Sir, I hope you’re right. I’m just getting started here at 51.
51 or 52? I can’t freakin remember!
47 here. I do this as a Hobby.
Lol I never know either.
just remember ... you do not quit playing because you grow old, you grow old because you quit playing
I'm 53. I used to watch music videos on MTV, listen to my favorite bands on the radio, and record my sad little arrangements of a knock off Strat and a Casio drum machine on a Tascam 4 track recorder to cassette. Now I watch music videos on YouTube, listen to my favorite bands on Spotify, and record my sad little arrangements of virtual guitars, synths, drums and weird noises on a 5th generation ipad mini. For the most part, it's all improvement. I do miss being able to go to concerts without taking out a second mortgage.

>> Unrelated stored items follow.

MNXR144494: reaction in the MetaNetX namespace

Reaction: 2 sulfur + O2 + H2O = hydrogen sulfide + sulfite
Not balanced or not checked.
Compounds:
- sulfur (MNXM1107418; chebi:26833), S, charge 0, SMILES S
- O2 (MNXM735438; chebi:15379), O2, charge 0, SMILES O=O
- H2O (WATER; mnx:WATER), H2O, charge 0, SMILES [H]O[H]
- hydrogen sulfide (MNXM1366460; chebi:29919), HS, charge -1, SMILES [H][S-]
- sulfite (MNXM726339; chebi:17359), O3S, charge -2, SMILES O=S([O-])[O-]
EC numbers: 1.13.99.-

The same reaction in each source database:
- ModelSEED rxn00091: H2O + O2 + 2 S = Sulfite + H2S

I no longer have any illusion of making a living as a musician. I record my music because I can. Because no matter how old I get I'll never stop feeling the thrill of chasing down a happy accident and trying to turn it into something I want to listen to over and over, even if I'm the only person who enjoys it.
My world in a nutshell-^^
[edit, 36] 34, one of the young’uns here. I abandoned my saxophone and stopped playing music 10 years ago when I started my PhD, and discovered iPad music during quarantine. I decided I’d use the time to build a project in PD I’d been thinking about, a virtual monochord which I could tune using ratios and string-lengths taking from the 16C treatises I work on, and hear the differences between commas, schismas, minor whole tones etc. Can’t say I understand tuning or that I build a great patch, but it was a trip, exactly one year ago.
It occurred to me I could use my iPad as a piano controller for the PD patch. That led into buying some apps, then a controller... then I discovered mirack and drambo and a whole world opened. Oh yeah and then this forum.
I’m on my iPad almost every night, trying things out, listening, learning, getting lost. I’m never trying to finish a track but I’ve done it to learn the process. Synthesizers were an unreachable dream when I was younger, and having them at my fingertips is just something beyond all dreams. Mostly it’s an escape from the horrid life of academic precarity. Not having the pressure to produce something is liberating, not sure if that’s the definition of a hobby.
It’s pronounced ‘freal’ but your emojis are spot on.
Yah, sometimes I gots to hold my breath and tap but when I break through the superficial stuff there is genuine gold in here. Some pretty creative people who have a whole different landscape to contend with than anything I have had to work in, I do find it like anthropology in a parallel dimension, freal.